Records contained in a dataset
..........

# CPC005 A375 6H-digitoxigenin-10.0

Organism: Homo sapiens
Source: Enrichr library LINCS L1000 Chem Pert
Set type: genes differentially expressed after treatment with a drug or compound
Resource: https://clue.io/

Up-regulated or higher (158):
AASS, ADAMTS7, AK2, AKR1A1, ALDH7A1, AMDHD2, AMPH, ANGPT2, AP2S1, APOO, ARHGAP28, ARHGAP33, ARHGAP35, ASRGL1, ATOSB, ATP11A, ATP2B1, ATP2C1, ATXN2L, AURKA, BAHCC1, BAP1, BATF, BCLAF1, BHLHE40,
BIN1, BTF3P11, C11orf71, C1QA, C1QB, C5, CACNG4, CACNG5, CALHM2, CALU, CAPN10, CARMIL1, CCDC59, CCDC81, CCL2, CCL25, CCND2, CCR9, CD44, CDC40, CDK17, CHD8, CLN8, CTSS, CUL9,
CYTH1, DDR2, DDX28, DSG2, DTNB, DYNC1LI2, ECH1, ELAC2, EN1, ENTREP3, EPS8L1, FAM234B, FBXO7, FRY, GABRA3, GPC1, GPR107, GPR137, GRIK1, GTSE1, GULP1, H4C4, HEMK1, HNF4G, HNRNPA3,
HOXA1, HSD17B11, ICOS, IER3IP1, IKBKB, IL13RA1, ITCH, ITGA2B, ITGA4, ITGA5, ITGA6, JPT2, JUN, KCNF1, KIF5C, KLHL26, L1CAM, LAMA2, LAP3, LDAH, LOX, MSX1, MTMR1, NABP1, NEU2,
NFIB, NOS3, NOTCH1, NPAT, NPEPL1, NPM1, NPM3, NPTN, NPTX1, NQO2, NR0B1, NR0B2, NUP85, NUSAP1, ODAD2, OTUB1, PAGR1, PAIP1, PATJ, PHKB, PLCE1, PPIL2, PPP1CA, PPP1R14B, PPP2R5B,
PRCP, PRDX1, PRKAG2, PROM1, PRX, RAC2, RAD50, REEP4, REG1CP, RNF19B, RPA1, RREB1, SERPINB13, SMNDC1, SPEN, ST6GAL1, STUM, SYK, TAF1D, TAFAZZIN, TBC1D1, TGFB2, TMEM106C, TNFRSF25, UBE2C,
UBQLN2, UCP3, UGCG, UTP14A, WASHC3, XK, ZNF33B, ZNF512B

Down-regulated or lower (102):
- SUGCT (succinyl-CoA:glutarate-CoA transferase)
- FZD9 (frizzled class receptor 9)
- ANKRD2 (ankyrin repeat domain 2)
- NPEPL1 (aminopeptidase like 1)
- ABCG1 (ATP binding cassette subfamily G member 1)
- GFI1 (growth factor independent 1 transcriptional repressor)
- ABHD6 (abhydrolase domain containing 6, acylglycerol lipase)
- DTNB (dystrobrevin beta)
- ABL1 (ABL proto-oncogene 1, non-receptor tyrosine kinase)
- RPAP1 (RNA polymerase II associated protein 1)
- BAHD1 (bromo adjacent homology domain containing 1)
- ART3 (ADP-ribosyltransferase 3 (inactive))
- TMEM109 (transmembrane protein 109)
- CDC6 (cell division cycle 6)
- CASP3 (caspase 3)
- ARHGAP25 (Rho GTPase activating protein 25)
- DALRD3 (DALR anticodon binding domain containing 3)
- RETREG2 (reticulophagy regulator family member 2)
- METTL4 (methyltransferase 4, N6-adenosine)
- B4GALT1 (beta-1,4-galactosyltransferase 1)
- ABCA2 (ATP binding cassette subfamily A member 2)
- IL1B (interleukin 1 beta)
- PCM1 (pericentriolar material 1)
- BAG5 (BAG cochaperone 5)
- ADAM20 (ADAM metallopeptidase domain 20)
- ANKRD12 (ankyrin repeat domain 12)
- ADCY2 (adenylate cyclase 2)
- HROB (homologous recombination factor with OB-fold)
- EML3 (EMAP like 3)
- DMAC2L (distal membrane arm assembly component 2 like)
- CENPC (centromere protein C)
- ANO10 (anoctamin 10)
- RASA1 (RAS p21 protein activator 1)
- PCNX4 (pecanex 4)
- TMEM258 (transmembrane protein 258)
- PRR5 (proline rich 5)
- BHLHE40 (basic helix-loop-helix family member e40)
- SNHG20 (small nucleolar RNA host gene 20)
- FAM53B (family with sequence similarity 53 member B)
- GSDMD (gasdermin D)
- DAXX (death domain associated protein)
- PCDH1 (protocadherin 1)
- NMT1 (N-myristoyltransferase 1)
- EP300 (EP300 lysine acetyltransferase)
- MELK (maternal embryonic leucine zipper kinase)
- CLN3 (CLN3 lysosomal/endosomal transmembrane protein, battenin)
- ATP5MG (ATP synthase membrane subunit g)
- IPO9 (importin 9)
- IL6 (interleukin 6)
- BRD4 (bromodomain containing 4)
- ARTN (artemin)
- HBQ1 (hemoglobin subunit theta 1)
- BEX4 (brain expressed X-linked 4)
- DAPK3 (death associated protein kinase 3)
- CD81 (CD81 molecule)
- BFAR (bifunctional apoptosis regulator)
- DCAF7 (DDB1 and CUL4 associated factor 7)
- BNC2 (basonuclin zinc finger protein 2)
- GARNL3 (GTPase activating Rap/RanGAP domain like 3)
- EGFR (epidermal growth factor receptor)
- FAM163A (family with sequence similarity 163 member A)
- BLVRA (biliverdin reductase A)
- PHGDH (phosphoglycerate dehydrogenase)
- HFE (homeostatic iron regulator)
- ARL3 (ARF like GTPase 3)
- BIRC3 (baculoviral IAP repeat containing 3)
- ACOT7 (acyl-CoA thioesterase 7)
- DYNC2LI1 (dynein cytoplasmic 2 light intermediate chain 1)
- GALR3 (galanin receptor 3)
- ADCY9 (adenylate cyclase 9)
- CD24 (CD24 molecule)
- ACOX1 (acyl-CoA oxidase 1)
- RPN1 (ribophorin I)
- DLK2 (delta like non-canonical Notch ligand 2)
- LYRM1 (LYR motif containing 1)
- FCAR (Fc alpha receptor)
- TRIB3 (tribbles pseudokinase 3)
- AKR1C1 (aldo-keto reductase family 1 member C1)
- CEP97 (centrosomal protein 97)
- BMP7 (bone morphogenetic protein 7)
- TAT (tyrosine aminotransferase)
- ATXN7L1 (ataxin 7 like 1)
- CDC45 (cell division cycle 45)
- CCNL2 (cyclin L2)
- CLASP2 (cytoplasmic linker associated protein 2)
- CREBZF (CREB/ATF bZIP transcription factor)
- CASKIN2 (CASK interacting protein 2)
- ADO (2-aminoethanethiol dioxygenase)
- ADGRB1 (adhesion G protein-coupled receptor B1)
- COL18A1 (collagen type XVIII alpha 1 chain)
- AMACR (alpha-methylacyl-CoA racemase)
- CANT1 (calcium activated nucleotidase 1)
- NRAS (NRAS proto-oncogene, GTPase)
- FN1 (fibronectin 1)
- AMBN (ameloblastin)
- CEACAM6 (CEA cell adhesion molecule 6)
- ALX4 (ALX homeobox 4)
- CEP135 (centrosomal protein 135)
- CEACAM5 (CEA cell adhesion molecule 5)
- TES (testin LIM domain protein)
- PIK3R4 (phosphoinositide-3-kinase regulatory subunit 4)
- HSPH1 (heat shock protein family H (Hsp110) member 1)
Increased expression (1000):
TBC1D10C, DNM1, ST3GAL5, STX1A, ALDOC, MCOLN1, ZDHHC6, H2BC21, PIK3R4, TAC4, PLA2G15, PTPN1, STIMATE, H2BC12, FOXO4, LGMN, HSPA1A, HMG20B, ALAS1, GNAI2, DFFA, LSR, CDPF1, ARFIP2, SKIC2,
ADRB2, ZFP36, FCHO1, STXBP1, UBE2L6, TMCO1, TMEM50A, EGR1, GFOD1, POLD4, SCYL3, MALT1, PPP1R13B, PPARD, NIT1, RMC1, WDR47, CARMIL1, BAD, RAB11FIP1, ATG2A, CCND3, PDE6D, SLC25A4, MLLT11,
DNAJB1, NR1H2, AMDHD2, DYRK3, YJU2B, TERF2IP, BCL7B, TCEA2, DHDDS, NUP133, SLC25A44, CGRRF1, H1-2, IGFBP3, STUB1, BPHL, HAT1, RTN2, FKBPL, ZBTB48, CBR1, SIGIRR, CCL3L3, ERCC2, ULBP2,
CYTH1, USP20, CASP9, TNFSF12, RPS6KA1, RPS6KB2, RBBP5, KATNIP, ABCF3, CCDC92, HSPA1B, BNIP3L, DNAJB2, SLC25A14, ATP6V0D1, SPSB3, SLC46A3, SLC8B1, ARHGEF18, CCDC28A, CALM3, ANO10, SYNE2, EBNA1BP2, PIK3R3,
ATOSB, GPR137B, ADGRL1, SLC2A6, FRS2, CEP131, LRPAP1, CDC45, CHMP1A, ATP6V1E1, APBB1, PLA2G7, NPDC1, STAT3, GPN3, DRC11, ATP6V1D, TRIM62, SAP25, CIAO3, SETD3, CALHM2, PIP5K1C, IER5, DHX16,
MAST3, KHDC4, PLCH2, KLHL26, NME7, SPEG, ATP6V1H, CSRP1, BICRA, MARCHF2, MSH5, MNAT1, CAP1, ROGDI, CHERP, TAF1C, CSRNP2, SDK2, TRAPPC6A, KCTD5, SCPEP1, SAP130, PAOX, TNFSF9, SNIP1,
CNNM4, CLEC16A, SLC17A7, ABHD6, H2BC5, ATP10D, RNF40, ARAP1, PHF1, GSTP1, PLPPR2, CLBA1, TUFT1, BORCS6, PBXIP1, STAT1, CHUK, GET1, ZFTRAF1, AARS1, CITED2, H2AC6, ARL3, TMEM59L, PLCB3,
RUSC2, USB1, ASB6, GCDH, H2BC9, WDR19, GBA1, CNPY4, SNAP29, PPFIA3, KIF5C, L2HGDH, KCTD13, NFS1, IL11RA, LRP10, ZMYM1, HPSE, SNAPC2, NEK11, GRINA, H2BC4, ICAM5, WDR44, SIN3B,
ZCCHC14, CDC20, TP53BP1, MAGEB2, ARL4C, AKAP8L, DRC9, TEX14, AMN, INTS3, DHX57, SQSTM1, FUCA1, LYN, NOSIP, RTF2, COG2, APBB3, IFT38, UNC93B1, NFATC4, SYP, MTCH1, GNB5, DUSP6,
DCTN3, BBS4, TKTL1, MICA, TIPARP, ENPP4, GNA11, RING1, ADRA2B, RECQL4, CYCS, IFT27, ATP6V0A1, CALCOCO1, C2CD3, ITGAX, VPS33B, UEVLD, FKBP14, CAV2, TEAD3, DZANK1, TRIM45, UNC119, MLF1,
PLEKHO2, CLPTM1, IQGAP1, TNFRSF6B, TSPAN3, MARK4, CDK7, GM2A, NRBF2, PLS1, LZTR1, TRAPPC14, TESK2, GTF2A2, CBR3, SEC31B, TBXA2R, FAM131A, RGPD1, PI4K2A, STX10, DYNC2I1, ACTR5, CTR9, RNF31,
MOSPD3, PICK1, NOTCH1, RTN3, DPF1, GET3, KLHL7, CDKN2D, SDF2, RASA4, SH3BP5, RHOT2, FTSJ3, DNAJB5, TIMP2, DOC2A, PER1, KLHDC4, PRUNE1, HS3ST2, THEMIS2, GTF2F1, LRCH4, ARHGAP4, BIN3,
ZMIZ2, GADD45B, PIAS3, RUBCN, TEX2, RSU1, VAMP7, SYN1, NECAP2, DDX49, ROM1, ALX3, LINC02762, KLHDC10, ABCG1, ATP11B, FOS, CHMP5, RAB21, KCTD17, MAPK3, ACTR6, IQCE, DNAH7, ADIPOR1,
ATP6V0B, TUBA4A, WASHC5, TSPYL2, INTS1, HLTF, TUBB4A, NUP93, GOLGB1, PLSCR3, CCHCR1, FGD6, EDC4, SMARCD3, TTLL3, CBX7, LAIR1, PITPNM1, PARP6, CDC40, MTOR, CMTR1, IQCC, FBXO2, LCMT1,
TPST1, LTBP4, INTS11, SERPINE1, RND1, UNC13A, KIAA0513, PRR14, NFKBIL1, SPAG8, FAM117A, MACF1, GNL1, COLQ, PLPP6, CCDC71, POLR1A, AHDC1, CEP70, CACNA1H, NTSR1, CDH15, MAPRE3, BBS7, SPTLC2,
RIMS3, COG7, FBXL18, CACNA2D2, CBX4, TREM1, ANKS1A, NFKBIE, MKNK1, GSDMB, CUL9, VAMP4, UBN1, TPST2, TXNL4B, SENP2, RUNDC3A, SPATA7, ARHGAP33, MMUT, PI4KA, CYRIA, TLE6, HERC6, SPI1,
ZBTB22, CCL4, TYW1, BAMBI, NAB2, HPS5, SGMS1, FOXC1, CPM, TOP6BL, CYB561, MAPK8IP2, CLCN6, CREG1, SMTN, RNMT, EFNB2, CAB39, TRPM4, PPP1R10, TRAFD1, HECTD3, SETD1A, HSF4, REEP2,
PHKG2, CYTH4, CABYR, FBXL12, IFT88, EFNA3, PLD2, ACOT7, NCF2, WDR91, ATP6V1C1, TMEM40, WDR37, KANK3, WRAP73, ZNF696, NTRK1, PTAFR, RPS6KA5, SRP54, WFS1, MYO5A, TRIM37, GPATCH2L, STX12,
KDM5A, ABCA7, CDK5RAP3, CYBC1, PXMP4, UBE2Q1, TRIT1, DHX29, LTA4H, SOX15, HPCAL4, ABHD8, CRYZL1, GPR162, SLC38A12, MADD, VIPAS39, SFTPB, SLC27A6, TNRC6B, IL10RB, ALKBH1, CTBP2, CALCOCO2, GAS6,
SEMA6C, EHBP1L1, H2AC25, MACO1, ENGASE, MUC3B, TRMT1L, SAPCD1, DCAF15, SCGB1D1, KIF2C, GABARAPL2, ACAD10, SMIM44, CLCN7, PRPF18, ZNF205, AP1B1, RCOR1, TMEM35A, ATG4B, ABCC5, NPL, SLC35A3, ZDHHC13,
ZDHHC11B, PLEK, TBC1D31, C3AR1, NME5, ID2, IFNAR1, ARHGAP25, TNFRSF14, MKLN1, GDAP2, RASSF7, ZFC3H1, OSR2, IRF9, TYW2, DSE, CTDP1, ZNF324, PSMD2, UBE4A, ACAD8, LDB2, ZNF277, CNTN2,
CTF1, KIF21B, TPPP, RNF5, DPH2, SHB, CPSF4, KATNB1, RAB3A, SLC26A6, ULK1, ZKSCAN5, PAFAH1B2, ITGA5, LILRB5, DNAI4, NPC2, BBS9, GINS4, ABCC10, PORCN, UFD1, IFI27, METTL2A, CD180,
CYTH3, ZNF768, MPV17L-BMERB1, CACTIN, TESK1, DTX2, GIT1, MON1B, GHR, MTMR14, LDHC, GRN, SMARCD2, RASL12, CEBPE, TAF12, POLM, CTC1, SNAP25, KIAA0319, DVL2, SUGP1, NOL3, TRHDE, ADAM9,
NYNRIN, NPC1, ATP1A3, ERI3, CREB3L2, CORO1A, ZNF646, SLC9A5, CLSTN3, RAB29, CDK20, NXPH4, ESS2, CAV1, DCAF10, TCF15, ABCG4, PAFAH1B3, POLG2, IGSF6, LOC124900388, CD81, TBX19, LILRB4, SH3BP1,
CSPP1, GNS, ATP13A2, MYT1, GABRD, KIAA0930, UBXN1, MAPK8IP3, TDRKH, FAM50B, NUP107, AGO1, PER3, GGA1, NCAN, KIF3A, RB1, ELAVL3, GNA14, MBD1, OGA, YTHDF1, TMEM160, DNAI1, INTS8,
MAGEA8, HSD17B14, RUNX3, GDI1, CELF3, ZNF34, NKRF, HTRA1, ARHGAP8, WIPI2, DOC2B, AVPI1, LRRC49, IFNG, PIK3R5, NCALD, SLC4A3, CYB5R5, IFT57, PAIP2B, CDK9, PRSS53, TCF20, HDAC3, GOLGA7,
CHMP6, DDX10, LYSET, FOXO3, MYLIP, PRSS22, SIGLEC1, FANCE, FAM107A, CACNA1B, EPN2, CIC, YBX2, CTSD, TPMT, ARVCF, ERC1, ADGRA2, NAT8, NHERF4, SPAG9, FUT1, SHARPIN, LOC127933115, NDUFV1,
DNAAF8, GNL2, TNFSF14, HIBCH, COL21A1, CYP46A1, PDCD1, CDK11A, PRKAG2, PTGIR, EML1, CORO7-PAM16, TBC1D15, TPM2, INTS5, ATP6V0C, CYP11B2, ARMCX2, GTF3C1, HERC1, CEBPZ, CSNK1G1, SIRT2, OLFML1, DHX58,
ARMCX5-GPRASP2, RINT1, ASRGL1, LTA, FABP3, GNB1L, PPIP5K1, KATNA1, AP5Z1, KCTD2, VAMP2, CEP57, MPPED1, H2AC7, OSTF1, MICB, DMPK, TAX1BP1, DNAH3, BMS1, ICE1, FBXL15, H1-10, MICALL2, PPP1R16B,
GNAI3, IER2, SIRPA, MRPS10, SLC12A9, TWF2, CYP26B1, RECK, MAF, DNAJB4, LOC112694756, HUNK, SYF2, CRYM, ZBTB5, OCEL1, GAL3ST4, MLF2, FBXO3, LSM1, AKAP3, BBS10, FBLN2, BLVRB, PRKCD,
CNTN1, NME3, STX5, SZT2, CYB5R1, ANKRD11, HSPA6, TSNAXIP1, PLEKHG3, TCF7L1, DDN, HAO2, GPR153, WDR73, YPEL5, TEFM, INKA2, KLC3, LIAS, SIRT7, PKD1, YPEL1, ARL8B, NOC2L, PCYOX1L,
CFAP45, EFHC1, INPP5J, PLK3, RASA4B, SH2B1, ISYNA1, C6orf89, GNA15, INSR, FRAT1, PFKFB3, SPSB1, DNAI7, WIPI1, DNM2, CMKLR1, UBE2W, BPGM, EGR3, MYO9B, DLL3, GLCE, PLA2G4A, EIF4A3,
IL33, CACNB3, HLA-E, KLHL36, NFKB2, CDK5RAP1, CALM1, RPS6KA2, FOLR3, SH2D3A, CDC37, EHMT2, TULP3, NBPF3, SUSD4, TTC33, DNASE2, CENPT, UBTD1, CHMP1B, PEX11A, C1QB, MRNIP, AP3B2, AREL1,
KLF7, GTF2H4, OPLAH, TOMM40, CETN2, PPP4C, BCCIP, PRR13, GLT8D2, PMM1, SEPHS2, SRD5A2, TARBP1, UNC45A, TMEM176B, LTB4R, PEX11B, ATP6V1B1, JAG2, POT1, PDZD7, VAV1, USP8, TUSC2, CATSPERH,
SAFB2, TUT1, LCP2, OTUD3, PFKM, CDK2AP2, MS4A4A, CALCRL, IFI6, WBP2, BAIAP3, PALLD, TMEM231, SHC1, HYI, NSF, GPAA1, DNALI1, ARID5A, APH1B, NKIRAS2, ARC, PPP2R5B, TLR5, LDHD,
MAP2K1, SMU1, MAP3K3, TSEN34, KHDC1L, DNAH6, WDTC1, TBC1D10B, DNAJC8, HERC5, PMS2, DZIP3, LIG4, FPGT, ABHD17A, IL1B, CDC42EP3, RBKS, CD300A, GNB2, ODR4, PSMD9, MKRN1, PCDH17, DAAM2,
IFT140, CCNA1, PAEP, SNX27, TSPYL5, TMEM120B, COPS7B, RRAGC, RNF44, ITGA7, JAK1, NPRL2, WDR76, SGSM3, NAPSA, SLC22A6, SNPH, SPA17, HINFP, CDK10, NPIPB6, FHOD1, HDAC5, MORN1, NPHS1,
AXIN1, DAPK3, MAPK4, SMYD3, VAMP1, CHCHD7, TCN2, PCYOX1, PDE1B, CLDN9, MTMR6, TTBK2, CHD8, ANAPC2, CBY1, PSMD13, SNN, PTCD1, B4GALT7, AMZ2, VPS45, NEU2, GRB2, PARM1, SAXO6,
LPXN, PAF1, RIC3, PALM, CARD14, CPLX3, SIPA1, PRR36, INPP5K, ELL, TAF1, TNFRSF13B, TNFRSF25, TPGS1, MEAK7, ARHGAP9, PIAS1, GNG7, RNF19B, PIGH, RABGEF1, MEGF6, ST6GALNAC5, RB1CC1, ECD,
ASCL3, CLIP4, SDC3, ASMTL, NDNF, RBM6, SAMD14, DHRS1, MMP24OS, GRK6, EID1, ZNF629, RBM8A, CRK, MSRA, ARRB2, AAMDC, PCSK1N, DOHH, OSGEPL1, EXOC1, UPF2, POPDC3, ZFYVE26, NPHP4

..........

## EXERCISE PROMPT:
The lines running from the start of the data through the one that contains "- ABCA2 (ATP" should be reproduced exactly, and only those.

## SOLUTION FOR THIS TASK:
# CPC005 A375 6H-digitoxigenin-10.0

Organism: Homo sapiens
Source: Enrichr library LINCS L1000 Chem Pert
Set type: genes differentially expressed after treatment with a drug or compound
Resource: https://clue.io/

Up-regulated or higher (158):
AASS, ADAMTS7, AK2, AKR1A1, ALDH7A1, AMDHD2, AMPH, ANGPT2, AP2S1, APOO, ARHGAP28, ARHGAP33, ARHGAP35, ASRGL1, ATOSB, ATP11A, ATP2B1, ATP2C1, ATXN2L, AURKA, BAHCC1, BAP1, BATF, BCLAF1, BHLHE40,
BIN1, BTF3P11, C11orf71, C1QA, C1QB, C5, CACNG4, CACNG5, CALHM2, CALU, CAPN10, CARMIL1, CCDC59, CCDC81, CCL2, CCL25, CCND2, CCR9, CD44, CDC40, CDK17, CHD8, CLN8, CTSS, CUL9,
CYTH1, DDR2, DDX28, DSG2, DTNB, DYNC1LI2, ECH1, ELAC2, EN1, ENTREP3, EPS8L1, FAM234B, FBXO7, FRY, GABRA3, GPC1, GPR107, GPR137, GRIK1, GTSE1, GULP1, H4C4, HEMK1, HNF4G, HNRNPA3,
HOXA1, HSD17B11, ICOS, IER3IP1, IKBKB, IL13RA1, ITCH, ITGA2B, ITGA4, ITGA5, ITGA6, JPT2, JUN, KCNF1, KIF5C, KLHL26, L1CAM, LAMA2, LAP3, LDAH, LOX, MSX1, MTMR1, NABP1, NEU2,
NFIB, NOS3, NOTCH1, NPAT, NPEPL1, NPM1, NPM3, NPTN, NPTX1, NQO2, NR0B1, NR0B2, NUP85, NUSAP1, ODAD2, OTUB1, PAGR1, PAIP1, PATJ, PHKB, PLCE1, PPIL2, PPP1CA, PPP1R14B, PPP2R5B,
PRCP, PRDX1, PRKAG2, PROM1, PRX, RAC2, RAD50, REEP4, REG1CP, RNF19B, RPA1, RREB1, SERPINB13, SMNDC1, SPEN, ST6GAL1, STUM, SYK, TAF1D, TAFAZZIN, TBC1D1, TGFB2, TMEM106C, TNFRSF25, UBE2C,
UBQLN2, UCP3, UGCG, UTP14A, WASHC3, XK, ZNF33B, ZNF512B

Down-regulated or lower (102):
- SUGCT (succinyl-CoA:glutarate-CoA transferase)
- FZD9 (frizzled class receptor 9)
- ANKRD2 (ankyrin repeat domain 2)
- NPEPL1 (aminopeptidase like 1)
- ABCG1 (ATP binding cassette subfamily G member 1)
- GFI1 (growth factor independent 1 transcriptional repressor)
- ABHD6 (abhydrolase domain containing 6, acylglycerol lipase)
- DTNB (dystrobrevin beta)
- ABL1 (ABL proto-oncogene 1, non-receptor tyrosine kinase)
- RPAP1 (RNA polymerase II associated protein 1)
- BAHD1 (bromo adjacent homology domain containing 1)
- ART3 (ADP-ribosyltransferase 3 (inactive))
- TMEM109 (transmembrane protein 109)
- CDC6 (cell division cycle 6)
- CASP3 (caspase 3)
- ARHGAP25 (Rho GTPase activating protein 25)
- DALRD3 (DALR anticodon binding domain containing 3)
- RETREG2 (reticulophagy regulator family member 2)
- METTL4 (methyltransferase 4, N6-adenosine)
- B4GALT1 (beta-1,4-galactosyltransferase 1)
- ABCA2 (ATP binding cassette subfamily A member 2)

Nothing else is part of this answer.